Dataset excerpts:

Organism: Aspergillus nidulans FGSC A4
Source: Gene Ontology annotations
Aspect: molecular function
Evidence codes: IBA biological aspect of ancestor; IEA electronic annotation

Genes annotated directly (1):
- htz1 (histone H2AZ): enables, IEA

Genes annotated directly: enables, IBA (5):
ANIA_00310, ANIA_01219, ANIA_04239, ANIA_05598, cbfA

Further genes annotated to more specific terms (3):
- ANIA_03834 (uncharacterized protein)
- hhoA
- ANIA_02278 (putative RSC complex subunit (Sth1))

GO term: chromatin DNA binding
Binding to DNA that is assembled into chromatin.
Identifier: GO:0031490
Parent terms: is a DNA binding; is a chromatin binding
Child terms with annotated genes: nucleosomal DNA binding (3)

Action item: Write the entries out again, exactly and completely.

Response area:
Organism: Aspergillus nidulans FGSC A4
Source: Gene Ontology annotations
Aspect: molecular function
Evidence codes: IBA biological aspect of ancestor; IEA electronic annotation

Genes annotated directly (1):
- htz1 (histone H2AZ): enables, IEA

Genes annotated directly: enables, IBA (5):
ANIA_00310, ANIA_01219, ANIA_04239, ANIA_05598, cbfA

Further genes annotated to more specific terms (3):
- ANIA_03834 (uncharacterized protein)
- hhoA
- ANIA_02278 (putative RSC complex subunit (Sth1))

GO term: chromatin DNA binding
Binding to DNA that is assembled into chromatin.
Identifier: GO:0031490
Parent terms: is a DNA binding; is a chromatin binding
Child terms with annotated genes: nucleosomal DNA binding (3)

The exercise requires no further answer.